1999, Guy Laflèche, « Le rêve », Matériaux pour une grammaire narrative, Laval, Singulier (coll. « Les cahiers universitaires du Singulier »), p. 119-124, deuxième édition, 2007, p. 134-140. L'ouvrage se consulte sur Recherche de livres de Google.

      Propose un modèle théorique de l'histoire rêvée, avec cinq propriétés caractérisant les histoires racontées dans les « récits de rêve ». L'histoire rêvée est (1) une histoire radicalement incomplète (comme la phrase incomplète en linguistique), sans début ni fin, sans dynamique linéaire, sans suspense; (2) elle est constituée d'une suite aléatoire de séquences elles-mêmes formées de suites aléatoires d'événements; non seulement ces séquences sont souvent actantielles, mais (3) l'histoire rêvée comprend plusieurs configurations actantielles (contrairement à toute autre formes d'histoires simples ou brèves, ne comprenant par définition qu'une configuration de personnages). Enfin, l'histoire rêvée présente deux propriétés complémentaires : (4) d'abord la rétroaction, c'est-à-dire que le « récit de rêve » constitue et reconstitue l'histoire rêvée à partir de la « fin » ou plutôt du dernier événement, de la dernière séquence; ensuite, mais c'est la cause de la rétroaction, (5) l'histoire rêvée est une histoire « en acte », c'est-à-dire que l'apparition de chaque nouvel événement, de chaque nouvelle séquence réorganise l'histoire racontée jusque-là, de telle sorte qu'on se trouve chaque fois avec une nouvelle histoire, ce qui est net avec les apparitions, disparitions et métamorphoses de personnages.

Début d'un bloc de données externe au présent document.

Upstream protein: Rock2
Organism: Mus musculus (translated from human by orthology)
Modification: phosphorylation
Evidence: text mining, prediction, high-throughput screens or automatic expansion of pathway diagrams; not curated as such by hand; the effect may be indirect

Proteins and sites reported downstream:
1. Arhgap19: Ser422 [Sparser; PMID 29420299]
2. Map2k4: Ser255 [NCI-PID; PMID 15068801]; Thr259 [NCI-PID; PMID 15068801]
3. Msn: Thr567 [REACH; PMID 21242007]
4. Nos3: Thr494 [Sparser; PMID 23601011]
5. Rock1: Ser1333 [Sparser; PMID 24168723]
6. Vim: Ser39 [Sparser]
Cysteine biosynthesis in Yimella cx-51

Genome GCF_017654605.1 (Actinomycetota); 6 of 8 orthologous groups present.

- CysN, Sulfate adenylyltransferase large subunit (COG2895; EC 2.7.7.4): J5M86_RS11945 (WP_188059216.1, 412 aa)
- CysC, Adenylylsulfate kinase (COG0529; EC 2.7.1.25): J5M86_RS11955 (WP_244328342.1, 348 aa)
- CysH, Phosphoadenylyl sulfate (PAPS) reductase (COG0175; EC 1.8.4.8): J5M86_RS05440 (WP_188060202.1, 239 aa), J5M86_RS11950 (WP_244328341.1, 311 aa)
- CysI, Sulfite reductase beta subunit (hemoprotein) (COG0155; EC 1.8.1.2): J5M86_RS05435 (WP_244328498.1, 550 aa)
- CysE, Serine acetyltransferase (COG1045; EC 2.3.1.30): J5M86_RS01095 (WP_188059896.1, 206 aa)
- CysK, Cysteine synthase (COG0031; EC 2.5.1.47): J5M86_RS01090 (WP_188059897.1, 309 aa), J5M86_RS03290 (WP_188059537.1, 458 aa), J5M86_RS10520 (WP_188060399.1, 394 aa)
Not found in this genome: MET3 (COG2046), CysJ (COG0369)
Cysteine biosynthesis in SAR202 cluster bacterium JH1073

Genome GCA_029593915.1 (Chloroflexota); 4 of 8 orthologous groups present.

- CysN, Sulfate adenylyltransferase large subunit (COG2895; EC 2.7.7.4): GKO48_04365 (WFG38878.1, 424 aa)
- CysH, Phosphoadenylyl sulfate (PAPS) reductase (COG0175; EC 1.8.4.8): GKO48_03290 (WFG38670.1, 247 aa), GKO48_04360 (WFG38877.1, 310 aa)
- CysI, Sulfite reductase beta subunit (hemoprotein) (COG0155; EC 1.8.1.2): GKO48_02560 (WFG38535.1, 596 aa)
- CysK, Cysteine synthase (COG0031; EC 2.5.1.47): GKO48_01960 (WFG38420.1, 325 aa)
Not found in this genome: MET3 (COG2046), CysC (COG0529), CysJ (COG0369), CysE (COG1045)
Vesicle trafficking > endocytic trafficking > ESCRT-mediated sorting > ESCRT-I complex > component VPS28
Zostera marina, MapMan bin assignment (PLAZA 5.0)

Identifier: 22.4.1.1.2
Parent terms: is a Vesicle trafficking > endocytic trafficking > ESCRT-mediated sorting > ESCRT-I complex

Genes assigned to this bin (1):
- Zosma04g26580
Phosphonate and phosphinate metabolism - Aquipluma nitroreducens
KEGG pathway anf00440
Organism: Aquipluma nitroreducens (Prokaryotes > Bacteria > Bacteroidota > Aquipluma)
Class: Metabolism > Metabolism of other amino acids

[Reactions]
* Phosphonoacetaldehyde => Acetaldehyde. Phosphonoacetaldehyde + H2O <=> Acetaldehyde + Orthophosphate (R00747, EC 3.11.1.1). Catalysed by phosphonoacetaldehyde hydrolase: AQPE_2538.
* alpha-D-Ribose 1,2-cyclic phosphate 5-phosphate => D-Ribose 1,5-bisphosphate. alpha-D-Ribose 1,2-cyclic phosphate 5-phosphate + H2O <=> D-Ribose 1,5-bisphosphate (R10205, EC 3.1.4.55). Catalysed by phosphoribosyl 1,2-cyclic phosphate phosphodiesterase: AQPE_1097.
* 2-Aminoethylphosphonate => Phosphonoacetaldehyde. 2-Aminoethylphosphonate + Pyruvate <=> Phosphonoacetaldehyde + L-Alanine (R04152, EC 2.6.1.37). Catalysed by 2-aminoethylphosphonate-pyruvate transaminase: AQPE_2535.
* (1R)-(2-Amino-1-hydroxyethyl)phosphonate => Phosphonoacetaldehyde. (1R)-(2-Amino-1-hydroxyethyl)phosphonate <=> Phosphonoacetaldehyde + Ammonia (R13195, EC 4.3.1.33). Catalysed by (R)-1-hydroxy-2-aminoethylphosphonate ammonia-lyase: AQPE_2543.
Mitochondrial biogenesis

Organism: Canis familiaris
Source: Reactome R-CFA-1592230; GO: mitochondrion organization (GO:0007005)

Inferred computationally, by protein orthology, from the curated human pathway; names of forms and residue numbers follow that pathway's proteins.

Parent pathway: Organelle biogenesis and maintenance
Contains the pathways:
- Transcriptional activation of mitochondrial biogenesis
- Cristae formation

PMID: 21543634, 19076454, 21629705, 15744310, 20649548, 19682549, 20533901, 19262508, 18430751, 19008463, 19276888, 22817841, 21757760, 20933024, 19575678, 22265687, 22146081

Members (sub-pathways included) (31): A0A1B1X468, A0A8I3MKT0, A0A8I3NQ83, A0A8I3NTN5, A0A8I3P3N0, A0A8I3P9E7, ACSS2, ATP5F1A, ATP5F1C, ATP5F1D, ATP5J2, ATP5MC1, ATP5MC2, ATP5MC3, ATP5MG, ATP5MJ, ATP5MK, ATP5PF, ATP5PO, DMAC2L, E2RHH8, GABPA, GABPB1, GLUD1, IDH2, LOC102154486, LOC119872230, LOC610725, SIRT3, SIRT4, SOD2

2000, Patricia Kilroe, « The Dream as text, the dream as narrative », Dreaming, vol. 10, no 3.

      L'essentiel de l'article porte sur des questions de vocabulaire et en particulier sur les mots « texte » et « narration », évoquant sommairement les travaux d'études narratives, essentiellement pour définir ce qu'est une histoire, et non pas pour savoir si l'histoire rêvée en est une forme et une forme particulière.

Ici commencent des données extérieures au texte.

ACGAptspp: N-Acetyl-D-glucosamine transport via PEP:Pyr PTS  (periplasm) | Phosphoenolpyruvate [cytosol] + N-Acetyl-D-glucosamine [periplasm] => N-Acetyl-D-glucosamine 6-phosphate [cytosol] + Pyruvate [cytosol] | several | - | (WP_067942131.1 and WP_067942422.1 and WP_084355466.1) or (WP_067942131.1 and WP_067942422.1 and WP_067942424.1 and WP_067942428.1) or (WP_067942131.1 and WP_067942422.1 and WP_067942428.1 and WP_084355466.1) | -
ADEt2rpp: Adenine transport via proton symport (reversible) (periplasm) | Adenine [periplasm] + H+ [periplasm] <=> Adenine [cytosol] + H+ [cytosol] | several | - | WP_067940789.1 | -
ALAt2pp: L-alanine transport in via proton symport (periplasm) | L-Alanine [periplasm] + H+ [periplasm] => L-Alanine [cytosol] + H+ [cytosol] | several | - | WP_067941172.1 | -
ALAt4pp: L-alanine transport in via sodium symport (periplasm) | L-Alanine [periplasm] + Sodium [periplasm] => L-Alanine [cytosol] + Sodium [cytosol] | several | - | WP_067943767.1 or WP_067943769.1 | -
ASNt2rpp: L-asparagine reversible transport via proton symport (periplasm) | L-Asparagine [periplasm] + H+ [periplasm] <=> L-Asparagine [cytosol] + H+ [cytosol] | several | - | WP_084355389.1 | -
ASPt2_3pp: L-asparate transport via proton symport (3 H) (periplasm) | L-Aspartate [periplasm] + 3 H+ [periplasm] => L-Aspartate [cytosol] + 3 H+ [cytosol] | several | - | WP_067943164.1 | -
BALAt2pp: Beta-alanine transport in via proton symport (periplasm) | Beta-Alanine [periplasm] + H+ [periplasm] => Beta-Alanine [cytosol] + H+ [cytosol] | several | - | WP_067941172.1 | -
CA2abcpp: Calcium transport via ABC system (periplasm) | ATP [cytosol] + H2O [cytosol] + Calcium [periplasm] => ADP [cytosol] + Calcium [cytosol] + H+ [cytosol] + Phosphate [cytosol] | several | 3.6.3.8 | WP_067943222.1 | -
CELBpts: Cellobiose transport via PEPPyr PTS | Phosphoenolpyruvate [cytosol] + Cellobiose [extracellular space] => Pyruvate [cytosol] + 6pgg c [cytosol] | several | - | - | -
CHLt2pp: Choline transport via proton symport (periplasm) | Choline [periplasm] + H+ [periplasm] => Choline [cytosol] + H+ [cytosol] | several | - | WP_084355644.1 | -
CHTBSptspp: Chitobiose transport via PEP:Pyr PTS (periplasm) | Phosphoenolpyruvate [cytosol] + N,N'-diacetylchitobiose [periplasm] => Diacetylchitobiose-6-phosphate [cytosol] + Pyruvate [cytosol] | several | - | WP_067942422.1 | -
CRNDt2rpp: D-carnitine outward transport (H+ antiport) | D-Carnitine [periplasm] + H+ [periplasm] <=> D-Carnitine [cytosol] + H+ [cytosol] | several | - | WP_084355420.1 | -
CRNt2rpp: L-carnitine outward transport (H+ antiport) | L-Carnitine [periplasm] + H+ [periplasm] <=> L-Carnitine [cytosol] + H+ [cytosol] | several | - | WP_084355420.1 | -
CTBTabcpp: Crotonobetaine transport via ABC system (periplasm) | ATP [cytosol] + H2O [cytosol] + Crotonobetaine [periplasm] => ADP [cytosol] + Crotonobetaine [cytosol] + H+ [cytosol] + Phosphate [cytosol] | several | - | - | -
CTBTt2rpp: Cronobetaine outward transport (H+ antiport) | Crotonobetaine [periplasm] + H+ [periplasm] <=> Crotonobetaine [cytosol] + H+ [cytosol] | several | - | WP_084355420.1 | -
CYSabcpp: L-cysteine uptake via ABC system (periplasm) | ATP [cytosol] + H2O [cytosol] + L-Cysteine [periplasm] => ADP [cytosol] + L-Cysteine [cytosol] + H+ [cytosol] + Phosphate [cytosol] | several | 3.6.3.21 | WP_067942925.1 and WP_067942927.1 and WP_067942930.1 | -
DALAt2pp: D-alanine transport in via proton symport (periplasm) | D-Alanine [periplasm] + H+ [periplasm] => D-Alanine [cytosol] + H+ [cytosol] | several | - | WP_067941172.1 | -
DARBt3ipp: D-arabinose transport via proton antiport (periplasm) | H+ [periplasm] + D Arabinose [cytosol] => H+ [cytosol] + D Arabinose [periplasm] | several | - | WP_067943700.1 | -
D_LACt2pp: D-lactate transport via proton symport (periplasm) | H+ [periplasm] + D-Lactate [periplasm] <=> H+ [cytosol] + D-Lactate [cytosol] | several | - | WP_067941932.1 | -
Protein biosynthesis > ribosome biogenesis > large ribosomal subunit (LSU) > LSU processome > pre-60S ribosomal subunit nuclear assembly > assembly factor (EBP2)
Marchantia polymorpha, MapMan bin assignment (PLAZA 5.0)

Identifier: 17.1.2.2.1.5
Parent terms: is a Protein biosynthesis > ribosome biogenesis > large ribosomal subunit (LSU) > LSU processome > pre-60S ribosomal subunit nuclear assembly

Genes assigned to this bin (1):
- Mapoly0140s0011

2004 Guy Laflèche, l'Étude narrative du récit de rêve, sur RRR : Recueils de récits de rêve (Singulier.info/RRR), inauguré cette année-là (« Prolégomène à la genèse de l'histoire rêvée »). Mais c'est entre 2010 et 2013 que sont publiés ses chapitres les plus importants, « Les effilochures de rêve » (2010), « La psychologie et l'analyse narrative du rêve » (2011) et « Le songe en France au Moyen Âge » (2013). Ces études développent un chapitre de la grammaire narrative de l'auteur : « Le modèle narratif de l'histoire rêvée » (1999, 2007).


      On trouvera quelques suggestions pour décrire le récit de rêve du point de vue narratif dans les ouvrages suivants.

Jean-Yves Tadié, « Rêves et récits de rêves », laconique section du chapitre 5, « Mythe et récit poétique », de son livre sur le Récit poétique, Paris, P.U.F. (coll. « Ecriture »), 1978, 208 p., p. 168-178. L'analyse narrative proprement dite tient toutefois en dix lignes.

Jean Pierrot, le Rêve, de Milton aux surréalistes, Paris, Bordas (coll. « Univers des lettres », « Série thématique »), 1972, 176 p. Ce petit ouvrage scolaire contient quelques pages proches de l'étude narrative, du moins dans son contenu sinon dans sa formulation, notamment : « Le scénario du rêve » puis « Le décor du rêve » (p. 20-25).